──────── Exercise materials

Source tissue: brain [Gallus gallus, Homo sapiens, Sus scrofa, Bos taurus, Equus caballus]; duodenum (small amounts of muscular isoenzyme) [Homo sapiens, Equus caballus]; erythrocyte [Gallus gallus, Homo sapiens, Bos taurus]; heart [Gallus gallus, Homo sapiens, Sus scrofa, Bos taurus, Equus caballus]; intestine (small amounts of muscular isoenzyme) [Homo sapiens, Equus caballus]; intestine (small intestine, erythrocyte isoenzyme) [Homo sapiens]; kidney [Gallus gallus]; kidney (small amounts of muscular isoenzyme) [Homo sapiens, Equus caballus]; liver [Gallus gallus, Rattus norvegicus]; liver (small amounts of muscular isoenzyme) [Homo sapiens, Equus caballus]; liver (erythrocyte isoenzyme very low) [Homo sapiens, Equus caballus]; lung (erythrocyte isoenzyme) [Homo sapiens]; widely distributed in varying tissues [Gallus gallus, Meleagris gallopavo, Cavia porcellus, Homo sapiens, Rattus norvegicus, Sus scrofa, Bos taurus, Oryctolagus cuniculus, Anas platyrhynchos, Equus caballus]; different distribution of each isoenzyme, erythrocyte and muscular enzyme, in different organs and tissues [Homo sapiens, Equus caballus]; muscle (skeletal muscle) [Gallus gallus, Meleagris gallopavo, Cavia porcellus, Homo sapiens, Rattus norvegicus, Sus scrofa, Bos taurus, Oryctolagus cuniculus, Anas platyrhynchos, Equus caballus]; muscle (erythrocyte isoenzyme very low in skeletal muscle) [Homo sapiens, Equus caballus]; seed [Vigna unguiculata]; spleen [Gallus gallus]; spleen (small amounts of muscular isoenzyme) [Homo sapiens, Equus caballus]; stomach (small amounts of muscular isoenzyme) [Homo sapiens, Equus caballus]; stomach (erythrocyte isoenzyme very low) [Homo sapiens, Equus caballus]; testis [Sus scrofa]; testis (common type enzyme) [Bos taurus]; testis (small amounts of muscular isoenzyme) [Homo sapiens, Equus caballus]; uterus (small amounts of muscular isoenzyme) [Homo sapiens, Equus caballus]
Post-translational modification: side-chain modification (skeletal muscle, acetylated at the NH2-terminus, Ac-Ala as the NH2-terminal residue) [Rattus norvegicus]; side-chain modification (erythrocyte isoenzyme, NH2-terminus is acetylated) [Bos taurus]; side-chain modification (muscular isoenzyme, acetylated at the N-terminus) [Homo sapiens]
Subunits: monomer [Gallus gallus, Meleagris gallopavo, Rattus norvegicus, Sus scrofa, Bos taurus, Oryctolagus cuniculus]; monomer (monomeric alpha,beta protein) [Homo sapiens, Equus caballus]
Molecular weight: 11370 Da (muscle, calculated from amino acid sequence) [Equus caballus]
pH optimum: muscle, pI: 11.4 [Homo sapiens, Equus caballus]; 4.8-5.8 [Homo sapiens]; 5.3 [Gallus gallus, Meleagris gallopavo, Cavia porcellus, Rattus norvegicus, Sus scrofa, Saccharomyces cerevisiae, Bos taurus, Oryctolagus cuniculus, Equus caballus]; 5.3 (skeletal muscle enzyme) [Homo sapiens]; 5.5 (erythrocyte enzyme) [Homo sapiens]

────────────────
──────── Exercise materials

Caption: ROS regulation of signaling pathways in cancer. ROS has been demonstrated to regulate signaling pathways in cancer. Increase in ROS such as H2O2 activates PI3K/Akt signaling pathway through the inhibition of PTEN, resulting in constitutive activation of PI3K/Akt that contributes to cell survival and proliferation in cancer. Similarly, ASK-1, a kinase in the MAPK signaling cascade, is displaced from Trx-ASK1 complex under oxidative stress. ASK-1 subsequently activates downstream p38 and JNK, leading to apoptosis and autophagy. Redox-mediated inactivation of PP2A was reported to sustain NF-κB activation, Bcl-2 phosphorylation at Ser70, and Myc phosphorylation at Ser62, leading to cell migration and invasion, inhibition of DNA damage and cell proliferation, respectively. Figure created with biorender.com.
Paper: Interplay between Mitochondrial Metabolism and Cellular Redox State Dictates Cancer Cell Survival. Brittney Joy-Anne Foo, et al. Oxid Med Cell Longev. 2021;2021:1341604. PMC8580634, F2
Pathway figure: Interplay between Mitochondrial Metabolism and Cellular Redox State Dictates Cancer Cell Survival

────────────────

**Problem**
Go through the records and copy each line with "Mitochondrial" in it.

**Expected output**
Paper: Interplay between Mitochondrial Metabolism and Cellular Redox State Dictates Cancer Cell Survival. Brittney Joy-Anne Foo, et al. Oxid Med Cell Longev. 2021;2021:1341604. PMC8580634, F2
Pathway figure: Interplay between Mitochondrial Metabolism and Cellular Redox State Dictates Cancer Cell Survival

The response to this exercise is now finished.